Professional Activity 5: Analyse a peer reviewed journal article - Theme- Censorship



How was the activity relevant to your professional practice?
The activity of reading articles on the theme of censorship, young people and libraries made me think critically about how I feel about the issue myself professionally. As a children’s librarian responsible for Collection Management and Collection Development Policy I needed to have a better understanding of this issue.

What did you learn?
I swayed with each convincing pitch from both sides of the debate. I chose the article by Fiona Duthie as it was double peer reviewed and Australian. On first reading everything seemed straight forward. The author had all but convinced me of serious flaws in the rigidity of professional codes of practice, such as ALIA’s Statement on Free Access, ALA’s anti censorship core values, IFLA’s principles of intellectual freedom and uninhibited access to information. It appeared that the Internet had made the moral codes redundant anyway through widespread, generally accepted use of filters in public libraries. (thus restricting access to information). But by taking a critical review approach I became less convinced of the out datedness of the codes despite Duthie’s compilation of academic writing on the subject.

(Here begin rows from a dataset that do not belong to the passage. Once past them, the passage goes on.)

542. R429
   P5C + NADPH + NADH <=> PRO + NADP + NAD  (cytosol)
   Genes: SCO3337

543. R814
   PRO + ATP => PRO-AMP + PPi  (cytosol)
   Genes: SCO5877 and SCO5891

544. R815
   PRO-AMP => PRO-PCP + AMP  (cytosol)
   Genes: SCO5889

545. R816
   PRO-PCP + FAD + 0.5 O2 => FADH2 + PYRA-PCP  (cytosol)
   Genes: SCO5879

546. R644
   IMP + NAD => NADH + XMP  (cytosol)
   Genes: SCO1461

547. R646
   XMP + ATP + GLN => GLU + AMP + PPi + GMP  (cytosol)
   Genes: SCO4785

548. R599
   GMP + dATP <=> GDP + dADP  (cytosol)
   Genes: SCO1479

549. R643
   dADP + ATP <=> dATP + ADP  (cytosol)
   Genes: SCO2612

550. R647
   GMP + ATP <=> GDP + ADP  (cytosol)
   Genes: SCO1479

551. R645
   IMP + NAD => NADH + XMP  (cytosol)
   Genes: SCO4770 and SCO4771

552. R515
   PRLP + GLN => GLU + AICAR + DIMGP  (cytosol)
   Genes: SCO2051

553. R516
   DIMGP => IMACP  (cytosol)
   Genes: SCO2052

554. R561
   UTP + GLN + ATP => GLU + CTP + ADP + PI  (cytosol)
   Genes: SCO1776

555. R563
   CDP + ATP <=> CTP + ADP  (cytosol)
   Genes: SCO2612

556. R785
   1.85 ATP + 0.826 GTP + 1.031 CTP + 0.662 UTP => 1.25 ADP + 1.25 PI + RNA + 3.119 PPi  (cytosol)
   Genes: SCO4729 and SCO4654 and SCO1478

557. R584
   PRPP + GLN => PPi + GLU + PRAM  (cytosol)
   Genes: SCO4086

558. R385
   PEP + CO2 => OA + PI  (cytosol)
   Genes: SCO3127

559. R386
   ICIT => GLX + SUCC  (cytosol)
   Genes: SCO0982

560. R391
   2 GLX => TARTRONATE + CO2  (cytosol)
   Genes: SCO6201

561. R389
   DGLYCERATE + NAD <=> TARTRONATE + NADH  (cytosol)
   Genes: SCO6205

562. R390
   HYDROXYPYRUVATE <=> TARTRONATE  (cytosol)
   Genes: SCO6206

563. R632
   UGC <=> GLX + 2 NH3 + CO2  (cytosol)

564. R267
   13PDG + ADP => 3PG + ATP  (cytosol)
   Genes: SCO5576

565. R551
   R5P + ATP <=> PRPP + AMP  (cytosol)
   Genes: SCO0782

566. R511
   PRPP + ATP => PPi + PRBATP  (cytosol)
   Genes: SCO1438

567. R512
   PRBATP => PPi + PRBAMP  (cytosol)
   Genes: SCO1439

568. R513
   PRBAMP => PRFP  (cytosol)
   Genes: SCO2044

569. R514
   PRFP => PRLP  (cytosol)
   Genes: SCO2050

570. R552
   R5P + ATP <=> PRPP + AMP  (cytosol)
   Genes: SCO3123

571. R580
   URA + PRPP => UMP + PPi  (cytosol)
   Genes: SCO1488

572. R581
   URA + PRPP => UMP + PPi  (cytosol)
   Genes: SCO4041

573. R604
   AD + PRPP => PPi + AMP  (cytosol)
   Genes: SCO1514

574. R605
   GN + PRPP => PPi + GMP  (cytosol)
   Genes: SCO1514

575. R606
   HYXN + PRPP => PPi + IMP  (cytosol)
   Genes: SCO3405

576. R607
   GN + PRPP => PPi + GMP  (cytosol)
   Genes: SCO3405

577. R608
   AD + PRPP => PPi + AMP  (cytosol)
   Genes: SCO3405

578. R609
   XAN + PRPP => PPi + XMP  (cytosol)
   Genes: SCO3405

579. R726
   NAC + PRPP => NACN + PPi  (cytosol)
   Genes: SCO0171
capsazepine
organism not stated, Comparative Toxicogenomics Database, MeSH C071423

Capsazepine results in decreased activity of protein:
- TRPV1 (PMID 17038422)

Interactions in context:
- capsazepine inhibits the reaction [Acetylcholine results in increased activity of [CHRM3 protein co-treated with TRPV1 protein]] (PMID 18826653)
- capsazepine binds to and results in decreased activity of TRPV1 protein (PMID 12196597, 15249421, 16100529)
- capsazepine inhibits the reaction [1-oleoyl-2-acetylglycerol results in increased activity of TRPV1 protein] (PMID 18826653)
- capsazepine inhibits the reaction [Capsaicin promotes the reaction [TRPV1 protein results in increased uptake of Calcium]] (PMID 17575321)
- capsazepine inhibits the reaction [Eugenol results in increased activity of TRPV1 protein] (PMID 14514756)
- capsazepine inhibits the reaction [Hair Preparations promotes the reaction [TRPV1 protein results in increased uptake of Calcium]] (PMID 17575321)

Effects on cell and tissue processes:
- capsazepine inhibits the reaction [cyclohexyl carbamic acid 3'-carbamoylbiphenyl-3-yl ester results in decreased social behavior] (PMID 29169961)
Text mining of the figure suggests these Homo sapiens genes: MYD88, IRAK2, IRAK4, IRAK3, IRAK1, TRAF6, RELA, TAB1, TAB2, IL1A

Caption: A schematic illustration of the TLR/IL1/IRAK/NF-κB inflammatory signaling pathway axis. The diagram also displays the potential novel therapeutic targets against inflammation-driven PCa progression. In our lab, we are interested in understanding the role of IRAKs in prostate tumorigenesis as well as evaluating the potential of targeting their signaling pathways. IL1Rs and TLRs are activated by their ligands and/or PAMPs/DAMPs, thus inducing a series of downstream inflammatory signaling cascades regulated by IRAKs at the midstream level. It is worth elucidating the cellular and molecular mechanisms involved in chronic inflammation-driven cancer growth, metastasis, chemoresistance, metabolic reprogramming, stemness, immune evasion, and neuroendocrine (NE) differentiation. Created with BioRender.com
Paper: The Molecular Basis and Clinical Consequences of Chronic Inflammation in Prostatic Diseases: Prostatitis, Benign Prostatic Hyperplasia, and Prostate Cancer. Saheed Oluwasina Oseni, et al. Cancers (Basel). 2023 Jun;15(12). PMC10296711, F8
Pathway figure: Schematic illustration of the TLR/IL1/IRAK/NFKB inflammatory signaling pathway axis
Hh signaling pathway ( Hedgehog signaling pathway )

Organism: Homo sapiens
Source: INOH (Pathway Commons 12) MI0026154; GO: smoothened signaling pathway (GO:0007224)

Sub-pathways:
- Secretory pathway of Hh ( Hedgehog signaling pathway ) (followed by: )
- Signaling with Hh ( Hedgehog signaling pathway )
- Signaling without Hh ( Hedgehog signaling pathway )

PMID: 17182898, 15803137, 15205520, 16516476, 17916724, 11731473, 16596340, 11257109, 19081070

Steps in order:

Step 1. Binding
Inputs: Ihog/Boi/Cdo/Boc [plasma membrane (integral to plasma membrane)] + Hh-Np {palmitoylated, cholesterol modified, fragment} [extracellular]
Outputs: Hh:Ihog/Boi/Cdo/Boc [plasma membrane]
Where:
  Ihog/Boi/Cdo/Boc: any of BOC, CDON, IMR_0002934
  Hh-Np: family of Homo sapiens DHH, SHH, IHH; Drosophila melanogaster hh
  Hh:Ihog/Boi/Cdo/Boc = complex of Hh-Np {palmitoylated, cholesterol modified, fragment}, Ihog/Boi/Cdo/Boc
PMID: 17303409, 17916724, 19040769, 19081070, 18794343, 16630821, 17182898, 18355756, 16678090

Participating genes (sub-pathways included) (30): BOC, BTRC, CDKN1A, CDKN1B, CDKN1C, CDKN2A, CDKN2B, CDKN2C, CDKN2D, CDON, CUL1, DHH, GLI1, GLI2, GLI3, GSK3B, HHAT, IGS_0000037, IHH, IMR_0002934, IMR_0100839, PRKACA, PRKACB, PRKACG, PTCH1, PTCH2, SHH, SKP1, SMO, SUFU
Drosophila melanogaster genes: Cul1, Pka-C1, Roc1a, SkpA, Su(fu), disp, hh, rasp, slmb, smo
Curated chemical-gene interactions, Comparative Toxicogenomics Database
Organism: Mus musculus

The compound results in decreased expression of protein:
- Aif1, Aim2, Casp1, Gfap, Il1b, Pycard, Tnf (PMID 37633621)

The compound results in increased expression of protein:
- Bdnf, Dlg4, Nlgn1, Syp (PMID 37633621)

Effects on cell and tissue processes:
- the compound results in decreased glial cell activation, in Brain (PMID 37633621)
- the compound results in increased motor behavior, in Brain (PMID 37633621)
- the compound results in increased negative regulation of apoptotic DNA fragmentation, in Brain (PMID 37633621)
- the compound results in increased negative regulation of apoptotic process, in Brain (PMID 37633621)
- the compound results in increased negative regulation of inflammatory response, in Brain (PMID 37633621)

Compound: Angong Niuhuang Pill (MeSH C000620716)
Reaction: 9(S)-HPOT <=> 9,10-EOT + H2O
KEGG reaction R07865

## Equation
9(S)-HPOT <=> 9,10-EOT + H2O

## Compounds
H2O (C00001, H2O)
9(S)-HPOT (C16321, C18H30O4)
9,10-EOT (C16324, C18H28O3)

## Substrate-product pairs
9(S)-HPOT / 9,10-EOT (RC02105)

## Pathways
alpha-Linolenic acid metabolism (map00592)
Biosynthesis of secondary metabolites (map01110)

## Enzymes
hydroperoxide dehydratase (EC 4.2.1.92)

## Orthologs
hydroperoxide dehydratase (AOS, CYP74A, K01723): Arabidopsis AOS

Were any gaps in your knowledge revealed?
I had always been aware of ALA codes on access to information but I had not really thought deeply about this issue. Duthie's article did succeed in summarising the issues  but I also enjoyed reading  some historical context that Duthie’s work lacked. Examples of ridiculous censorship attempts I read about in other articles, made me start to have a sense of the real importance of the ethical standpoint of intellectual freedom to our profession.
 I agree with keeping books with disturbing, violent, really scary content away from very small children, and books that contain extreme bad language, drug use, sociopathic, or psychopathic behaviours away from  children. 
I admit I have removed a book from shelves once because of the graphic depiction of animal abuse and suffering. The Great Bear by Libby Gleeson is such a dark story. I didn’t realise that other Librarians had also reviewed this picture book as inappropriate for little ones till I looked it up now.  I wasn't the only one who had found this book, although classified as a picture book, to be too disturbing for small children to be confronted with such human cruelty, sadness and violence. 
Obviously children do rely on adults, librarians and teachers to shield them from harmful content and inappropriate material. Anne Scott Macleod asks if the concept of intellectual freedom even compatible with the concept of childhood (Macleod, 1994, p 174) Childhood is a time of innocence and vulnerability where adults make serious decisions on matters of child welfare.

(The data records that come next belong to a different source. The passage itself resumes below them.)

Swenson, S.; Markland, F.S. Snake venom fibrin(ogen)olytic enzymes (2005), Toxicon, 45, 1021-1039.
Organisms: Agkistrodon contortrix, Bothrops neuwiedi, Gloydius halys
Protein: subspecies Agkistrodon contortrix contortrix [Agkistrodon contortrix]; Agkistrodon halys brevicaudus [Gloydius halys]
Substrates and products: Arg-Pro-Pro-Gly-Phe-Ser-Pro-Phe-Arg + H2O => Arg-Pro-Pro-Gly-Phe-Ser-Pro + Phe-Arg [Agkistrodon contortrix]; Fibrin + H2O -> ? [Gloydius halys, Bothrops neuwiedi, Agkistrodon contortrix]; Fibrinogen + H2O -> ? [Gloydius halys, Bothrops neuwiedi, Agkistrodon contortrix]; His-Thr-Glu-Ala-Leu-Val-Thr-Ser + H2O -> ? [Agkistrodon contortrix]; His-Thr-Glu-Arg-Leu-Val-Thr-Ser + H2O -> ? [Agkistrodon contortrix]; His-Thr-Glu-Asn-Leu-Val-Thr-Ser + H2O -> ? [Agkistrodon contortrix]; His-Thr-Glu-Glu-Leu-Val-Thr-Ser + H2O -> ? [Agkistrodon contortrix]; His-Thr-Glu-His-Leu-Val-Thr-Ser + H2O -> ? [Agkistrodon contortrix]; His-Thr-Glu-Leu-Leu-Val-Thr-Ser + H2O -> ? [Agkistrodon contortrix]; His-Thr-Glu-Lys-Ala-Val-Thr-Ser + H2O -> ? [Agkistrodon contortrix]; His-Thr-Glu-Lys-Arg-Val-Thr-Ser + H2O -> ? [Agkistrodon contortrix]; His-Thr-Glu-Lys-Asn-Val-Thr-Ser + H2O -> ? [Agkistrodon contortrix]; His-Thr-Glu-Lys-Glu-Val-Thr-Ser + H2O -> ? [Agkistrodon contortrix]; His-Thr-Glu-Lys-His-Val-Thr-Ser + H2O -> ? [Agkistrodon contortrix]; His-Thr-Glu-Lys-Leu-Val-Thr-Ser + H2O -> ? [Agkistrodon contortrix]; His-Thr-Glu-Lys-Phe-Val-Thr-Ser + H2O -> ? [Agkistrodon contortrix]; His-Thr-Glu-Lys-Pro-Val-Thr-Ser + H2O -> ? [Agkistrodon contortrix]; His-Thr-Glu-Lys-Ser-Val-Thr-Ser + H2O -> ? [Agkistrodon contortrix]; His-Thr-Glu-Phe-Leu-Val-Thr-Ser + H2O -> ? [Agkistrodon contortrix]; His-Thr-Glu-Pro-Leu-Val-Thr-Ser + H2O -> ? [Agkistrodon contortrix]; His-Thr-Glu-Ser-Leu-Val-Thr-Ser + H2O -> ? [Agkistrodon contortrix]; Leu-Val-Glu-Ala-Leu-Tyr-Leu-Val + H2O -> ? [Agkistrodon contortrix]; low molecular weight kininogen + H2O -> kallidin + ? [Agkistrodon contortrix]
Inhibitors (-): 1,10-phenanthroline (complete and rapid inhibition) [Agkistrodon contortrix]; 1,10-phenanthroline [Bothrops neuwiedi]; DTT [Agkistrodon contortrix]; EDTA [Agkistrodon contortrix, Bothrops neuwiedi, Gloydius halys]; o-phenanthroline [Gloydius halys]; Tetraethylenepentamine (complete and rapid inhibition) [Agkistrodon contortrix]
KM: 0.000000242 mM for low molecular weight kininogen [Agkistrodon contortrix]; 0.00000113 mM for His-Thr-Glu-Phe-Leu-Val-Thr-Ser [Agkistrodon contortrix]; 0.00000138 mM for Leu-Val-Glu-Ala-Leu-Tyr-Leu-Val [Agkistrodon contortrix]; 0.00000164 mM for His-Thr-Glu-Glu-Leu-Val-Thr-Ser [Agkistrodon contortrix]; 0.00000247 mM for His-Thr-Glu-Lys-Phe-Val-Thr-Ser [Agkistrodon contortrix]; 0.00000338 mM for His-Thr-Glu-Arg-Leu-Val-Thr-Ser [Agkistrodon contortrix]; 0.00000391 mM for His-Thr-Glu-Pro-Leu-Val-Thr-Ser [Agkistrodon contortrix]; 0.00000415 mM for His-Thr-Glu-His-Leu-Val-Thr-Ser [Agkistrodon contortrix]; 0.00000528 mM for His-Thr-Glu-Leu-Leu-Val-Thr-Ser [Agkistrodon contortrix]; 0.00000579 mM for His-Thr-Glu-Lys-Leu-Val-Thr-Ser [Agkistrodon contortrix]; 0.00000739 mM for His-Thr-Glu-Ala-Leu-Val-Thr-Ser [Agkistrodon contortrix]; 0.00000832 mM for His-Thr-Glu-Ser-Leu-Val-Thr-Ser [Agkistrodon contortrix]; 0.00000937 mM for His-Thr-Glu-Asn-Leu-Val-Thr-Ser [Agkistrodon contortrix]; 0.0000654 mM for Arg-Pro-Pro-Gly-Phe-Ser-Pro-Phe-Arg [Agkistrodon contortrix]; 0.000579 mM for His-Thr-Glu-Lys-Leu-Val-Thr-Ser [Agkistrodon contortrix]
kcat: for Arg-Pro-Pro-Gly-Phe-Ser-Pro-Phe-Arg [Agkistrodon contortrix]; 0.0086 s-1 for low molecular weight kininogen [Agkistrodon contortrix]; 0.09 s-1 for Leu-Val-Glu-Ala-Leu-Tyr-Leu-Val [Agkistrodon contortrix]; 0.16 s-1 for His-Thr-Glu-Leu-Leu-Val-Thr-Ser [Agkistrodon contortrix]; 0.2 s-1 for His-Thr-Glu-Lys-Phe-Val-Thr-Ser [Agkistrodon contortrix]; 0.45 s-1 for His-Thr-Glu-Phe-Leu-Val-Thr-Ser [Agkistrodon contortrix]; 0.46 s-1 for His-Thr-Glu-Glu-Leu-Val-Thr-Ser [Agkistrodon contortrix]; 1.59 s-1 for His-Thr-Glu-Pro-Leu-Val-Thr-Ser [Agkistrodon contortrix]; 1.97 s-1 for His-Thr-Glu-Arg-Leu-Val-Thr-Ser [Agkistrodon contortrix]; 2.23 s-1 for His-Thr-Glu-Lys-Leu-Val-Thr-Ser [Agkistrodon contortrix]; 3.98 s-1 for His-Thr-Glu-Ser-Leu-Val-Thr-Ser [Agkistrodon contortrix]; 5 s-1 for His-Thr-Glu-Ala-Leu-Val-Thr-Ser [Agkistrodon contortrix]; 5.19 s-1 for His-Thr-Glu-His-Leu-Val-Thr-Ser [Agkistrodon contortrix]; 6.03 s-1 for Arg-Pro-Pro-Gly-Phe-Ser-Pro-Phe-Arg [Agkistrodon contortrix]; 65.7 s-1 for His-Thr-Glu-Asn-Leu-Val-Thr-Ser [Agkistrodon contortrix]
Source tissue: venom [Gloydius halys, Bothrops neuwiedi, Agkistrodon contortrix]
Molecular weight: 22520 Da (calculated molecular weight) [Bothrops neuwiedi]; 22710 Da [Agkistrodon contortrix]; 22710 Da (calculated molecular weight) [Gloydius halys]; 23000 Da (MALDI-TOF mass spectrometry) [Agkistrodon contortrix]
pH range: 7.1-7.4 [Agkistrodon contortrix]; 7.4-8 [Bothrops neuwiedi]; 8.5-9.5 [Gloydius halys]
Temperature optimum: 37 °C [Bothrops neuwiedi, Agkistrodon contortrix]
pI: 4.8 [Gloydius halys]; 5.9 [Bothrops neuwiedi]; 6.8 [Agkistrodon contortrix]
Purification: hydrophobic interaction high performance liquid chromatography, hydroxyapatite high performance liquid chromatography and cation exchange high performance liquid chromatography [Agkistrodon contortrix]
Application: medicine (treatment of occlusive thrombi) [Agkistrodon contortrix]
Names used: brevilysin L6 [Gloydius halys]; neuwiedase [Bothrops neuwiedi]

Another things I discovered in this process is that as much as I enjoy learning and reading about a topic relevant to my work, I am not a happy academic and have not enjoyed referencing and regurgitating information succinctly. My motivation to learn is lessened by the necessity to aim for marks in an assignment, working in the industry already means my motivation is strictly for knowledge and to better myself, not to gain employment. I will need to have a more disciplined approach in the next subject if I am to begin to enjoy working towards my masters.

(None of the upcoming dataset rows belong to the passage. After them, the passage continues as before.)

DEAF1: innate immunity interactions
Curated in InnateDB. Organism: Homo sapiens.

CDKN2A interacts with DEAF1 (physical association). coimmunoprecipitation, epithelial cell, embryonic kidney cell line, PMID 21988832; affinity chromatography technology, PMID 21988832
1 reaction in ModelSEED biochemistry, ordered through shared intermediates.

1. rxn01275 | ATP:D-Gluconate 6-phosphotransferase | ATP + GLCN <=> ADP + H+ + 6-Phospho-D-gluconate | EC 2.7.1.12; dG'0 -3.6 +/- 1.5 kcal/mol (dGPredictor)

These steps belong to the MetaCyc pathway D-gluconate degradation.
Classes: Sorbitol Biosynthesis; Sugar Alcohol Biosynthesis; Sugar Acid Degradation; Sugar Derivative Biosynthesis; Sugar Derivative Degradation; Carboxylate Degradation; Secondary Metabolite Degradation; Degradation/Utilization/Assimilation; Secondary Metabolite Biosynthesis
Contained in: sorbitol biosynthesis II; L-idonate degradation; ketogluconate metabolism
# hsa-miR-4436b-5p

Organism: Mus musculus
Source: miRTarBase
Content: experimentally tested microRNA to target interactions; genes are those of the organism named

Weak evidence from HITS-CLIP聽, PMID 24038734 (1):
Vav3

How might you fill those gaps?
I think that after this activity the issue is now on my radar. If someone now asked me what was my view on censorship it would depend on the item and the motivation to have it censored.  My idea of what is appropriate and not appropriate is subjective. The codes remove subjectivity and say it is not up to an individual or library to decide what people even children should read or not get to read. This scenario leaves children to develop their own opinions and belief system by being exposed to a range of ideologies. 

I have concluded that most Children and School Librarians do make censorship decisions all the time but they may not be overt. They may be hidden in selection decisions or even in refusal to recognise subject gaps in collections. As an example close to home, I came to this role after 2 very religious children’s librarians lead by another outspoken religious Team Coordinator.  A bias had clearly formed in Junior Non Fiction Collection during that 8 year period. There was not a single book on evolution or Darwin when I joined the staff, but yet there were a disproportionate number of books (around 20 titles) in the section on Saints, Christianity and Western religions. I believe that if Junior books on evolution had been consciously omitted that it was absolutely unethical.
The ALIA Statement on Professional Conduct encourages 'intellectual freedom and the free flow of information and ideas". All Public Library staff should follow this code.

References

ALIA Statement on free access to infomation (2007). Retrieved from www.alia.org.au/about-alia/policies-standards-and-guidelines/statement-free-access-information

ALIA Statement on Professional Conduct (2001). Retrieved from www.alia.org.au/policies/

American Library Association (n.d). Retrieved from http://www.ala.org/ 
 

Duthie, F.(2010). Libraries and the Ethics of Censorship. Australian Library Journal

IFLA Statement on Libraries and Intellectual Freedom (1999). Retrieved from www.ifla.org/publications/ifla-statement-on-libraries-and-intellectual-freedom

Macloed, A. (1994). American Childhood: essays on Children's Literature of the Nineteenth and Twentieth Centuries. Athens, GA: University of Georgia Press, 1994.